Deb brought in some of her magic last night: harp art pictures, and various items that just take me to an enchanted cabin in the woods.  And so I find that the emptiness created by the movers taking everything away is now sprinkled with surprise – beautiful and fun things.  A few items that glow in the dark.

It is just as well that we aren’t ourselves moving right away.  Admit it to myself or not, I am exhausted.  Though our family knows this routine of packing up, moving, heading out ~ having repeated this process a few times in the past several years (and had all the boxes labeled and saved to help us) ~ it is just plain hard to move through the process.  Even though it has helped us learn well the lesson of living in and loving the present, of being flexible while also making choices.

We are moving to our passive solar home, though it is not yet completed.  It’s just as well that we are passing a few days here camping out in our own home, because we’ll be living an even more rustic life in our new house (the kitchen isn’t installed yet, though I think the wood stoves will be soon).   Of course we know how to live with a camp stove and no washing machine and how to sleep on floors,  but it’s nice to transition to that mode here, within a familiar framework, even as I cook solely with cast iron and a couple of pots ~ the pans and all the rest of the cookware off on their own journey.

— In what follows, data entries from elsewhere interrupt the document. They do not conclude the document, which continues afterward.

Column: pone.0136851.s002.docx-0-Symbol
Caption: samples per pool for capture of 201 genes that are clinically relevant in cancer (**S1 Table**)  List of genes assessed by targeted exome sequencing.(DOCX)  Click here for additional data file
Genes (199): ABL1, ACVR1B, ADAMTS12, ADGRB3, ADGRL3, AKAP3, AKT1, ALK, AMER1, APC, AR, ARAF, ARID1A, ASXL1, ATM, ATR, ATRX, AURKA, AURKB, BAP1, BRAF, BRCA1, BRCA2, CARD11, CASP8, CBL, CD19, CDH1, CDH10, CDH11, CDK4, CDK6, CDKN2A, CEBPA, CHEK1, CHEK2, COL14A1, CPAMD8, CREBBP, CSF1R, CSMD1, CSMD2, CSMD3, CTNNB1, CYLD, CYP2C19, DAXX, DDR1, DDR2, DNMT3A, EGFR, ELN, EML4, EP300, EPHA3, ERBB2, ERBB3, ERCC3, ERCC4, ERCC5, ESR1, ETV5, EZH2, FAM135B, FAT3, FBXW7, FGFR1, FGFR2, FGFR3, FGFR4, FLG, FLT1, FLT3, FLT4, FOXL2, GABRA6, GABRB3, GATA1, GATA3, GNA11, GNAQ, GNAS, HDAC9, HGF, HMCN1, HNF1A, HNF1B, HRAS, HYDIN, IDH1, IDH2, IGF1R, IKZF1, IL6R, IRS1, ITGA4, JAK1, JAK2, JAK3, KCNB2, KDM6A, KDR, KIT, KMT2C, KRAS, LAMA1, LRP1, LRP1B, LRP2, MAP2K1, MAP2K4, MAP3K1, MAP3K4, MDN1, MECOM, MEN1, MET, MITF, MLH1, MPL, MROH2B, MSH2, MSH6, MTOR, MYD88, NAV3, NCOR1, NF1, NF2, NFKB2, NOTCH1, NOTCH2, NOTCH3, NOTCH4, NPM1, NRAS, NSD1, NSD2, PALB2, PAPPA2, PAX5, PBRM1, PCDH15, PCLO, PDGFRA, PDGFRB, PIK3CA, PIK3CG, PIK3R1, PIKFYVE, PKHD1, PKHD1L1, PPP1R3A, PPP2R1A, PRDM1, PRSS1, PTCH1, PTEN, PTK2, PTPA, PTPN11, RAD51, RAF1, RB1, RELN, RET, RIMS2, RNF213, RUNX1, RUNX1T1, RYR2, SETD2, SMAD4, SMARCA4, SMARCB1, SMO, SOS1, SPEN, SPOP, SPTA1, STK11, SYK, SYNE1, SYNE2, TBC1D4, TET2, TGFBR2, TNFAIP3, TOP1, TOP2A, TP53, TSC1, TSC2, TSHR, USH2A, VHL, WT1, ZBTB18, ZNF536

Column: pone.0136851.s004.xlsx-all-S3_Table_Copy_number_alterations_detected_in_all_tested_passages_of_six_models_by_targeted_exome_sequencing
Caption: exome sequencing demonstrated loss of PTEN in P1 the BCX-024 model (Fig 3E and **S3 Table**)  Copy number alterations detected in all tested passages of six models by targeted exome sequencing (BCX-006, -010, -011, 017, -022, -024).High amplification cutoff was ≥4 (highlighted in red) and high deletion cutoff was ≤1 (highlighted in green).(XLSX)  Click here for additional data file
Genes (66): AKT1, AMER1, AR, ATRX, BAP1, BRCA2, CD19, CDH1, CDH11, CEBPA, CHEK2, CPAMD8, CREBBP, DAXX, DDR1, EPHA3, ERBB2, ERCC3, ERCC5, FAM135B, FGFR3, FGFR4, FLG, FLT1, FLT3, FLT4, GABRB3, GATA3, GNA11, HNF1A, HNF1B, IDH2, IGF1R, IL6R, ITGA4, JAK2, JAK3, LAMA1, LRP1, LRP1B, LRP2, MEN1, MITF, NFKB2, NOTCH1, NOTCH2, NOTCH3, NOTCH4, NSD1, PALB2, PCDH15, PKHD1, PPP2R1A, PTK2, RB1, RET, RUNX1, SETD2, SMARCA4, SMARCB1, STK11, TBC1D4, TGFB1, TSC2, WT1, ZNF536

Column: pone.0136851.s004.xlsx-all-Unnamed_9
Genes (17): ATM, CSMD1, HMCN1, LRP1B, MET, MROH2B, MSH2, MSH6, NFKB2, PAPPA2, PPP1R3A, PTK2, RYR2, SMO, SYNE2, USH2A, ZBTB18

Column: pone.0136851.s004.xlsx-all-Unnamed_18
Genes (45): AKT1, APC, AR, ATM, ATRX, CDK4, CDKN2A, COL14A1, CPAMD8, CSMD1, CYLD, DDR1, ERBB2, ESR1, FAM135B, FAT3, FGFR1, FGFR3, GABRA6, GNA11, HGF, HNF1B, JAK3, KCNB2, LRP1B, MAP3K1, MAP3K4, MLH1, NAV3, NFKB2, NOTCH1, NOTCH3, NOTCH4, PAX5, PCLO, PIK3CA, PIK3R1, PTK2, PTPN11, RIMS2, RUNX1T1, SMARCA4, STK11, TGFB1, TSHR

Column: pone.0136851.s004.xlsx-all-Unnamed_27
Genes (25): APC, ATRX, BAP1, CHEK1, CPAMD8, CSMD1, FLG, GATA3, IL6R, KIT, MAP3K1, MAP3K4, MDN1, NOTCH2, NOTCH3, PDGFRA, PIK3CA, PIK3R1, PKHD1L1, RET, RIMS2, SETD2, SMO, SPTA1, ZNF536

Column: pone.0136851.s004.xlsx-all-Unnamed_31
Genes (29): AKAP3, ATM, BRCA2, CDKN2A, CPAMD8, CSMD2, CYLD, DAXX, FBXW7, FGFR1, FLG, FLT1, FLT3, JAK2, JAK3, MAP3K1, MLH1, NOTCH2, PAX5, PCDH15, PIK3R1, PRDM1, RB1, RUNX1, SMO, TBC1D4, TGFBR2, TOP2A, ZNF536

Column: pone.0136851.s004.xlsx-all-Unnamed_36
Genes (23): BAP1, CDKN2A, CPAMD8, CYP2C19, EML4, EPHA3, ERBB2, IDH2, IGF1R, MAP3K1, MAP3K4, MITF, NFKB2, NOTCH1, NOTCH3, PAX5, PBRM1, PTEN, PTK2, RAD51, RYR2, USH2A, ZBTB18

Column: pone.0136851.s007.xlsx-all-S6_Table_Somatic_mutations_detected_in_all_tested_passages_of_six_models_by_targeted_exome_sequencing
Caption: models: BCX-006, -010, -011, -017, -022, and -024. The mutations detected are listed in **S6 Table**  Somatic mutations detected in all tested passages of six models by targeted exome sequencing (BCX-006, -010, -011, 017, -022, -024).(XLSX)  Click here for additional data file
Paper: PMC11460176
Source: Rummagene, which extracts columns of genes from supplementary tables. Genes are given as human symbols even where the study used another organism, and not in the table's order.

Column: 12885_2024_12975_MOESM6_ESM.xlsx-Sheet1-Correlated_Gene
Genes (97): AIMP2 ANLN ATAD3A AUNIP AVL9 CALU CBX3 CCDC86 CCM2 CCNE1 CCT6A CDC20 CDC45 CDC6 CDCA3 CDCA5 CDCA8 CENPA CENPW CEP55 CHCHD2 CTSV CYCS DDX56 DNAAF5 EIF2AK1 EIF3B EME1 ERCC6L FAM220A FASTKD4 FBXL18 FEN1 FIGNL1 FOXM1 GARS1 GET4 GNA12 GTSE1 HJURP HUS1 INTS1 KDELR2 KIF18B KIF23 KIF2C KIF4A KPNA2 LIMK1 LMNB2 LRRC59 LSM5 MALSU1 MELK MPLKIP MRM2 MRPS17 MRPS24 MTFR2 MYBL2 NCAPG2 NUDCD3 NUDT1 NUP42 P3H4 PKMYT1 PLEKHA8 PLK1 POLD2 POLR1F PPIA PPM1G PSMA2 PSMG3 PSPH RAC1 RAD54L RALA RECQL4 RNF216 RPA3 RUMY2 SAPCD2 SEC61G SPHK1 STEAP1B TACC3 TPX2 TRIP13 TTYH3 UBE2S UHRF1 USP42 VOPP1 WIPI2 YWHAG ZMIZ2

I’m grateful that I kept a few of my medicinal herbs with me, and that we have a keyboard here (a friend’s) on which we can continue to make music.  As well as harps, chickens, and a few books.

Well, this is somewhat of a rambling, wandering post.  I’ll just finish off here, with a photo of our destination.  It just doesn’t seem real that what once was an idea, a dream that transformed into design, and then into the hard work of building (and navigating permits) is almost complete.  It just doesn’t seem real that the house works – the builders only use a very small space heater to help keep the place warm.  It just doesn’t seem real that we will soon be there.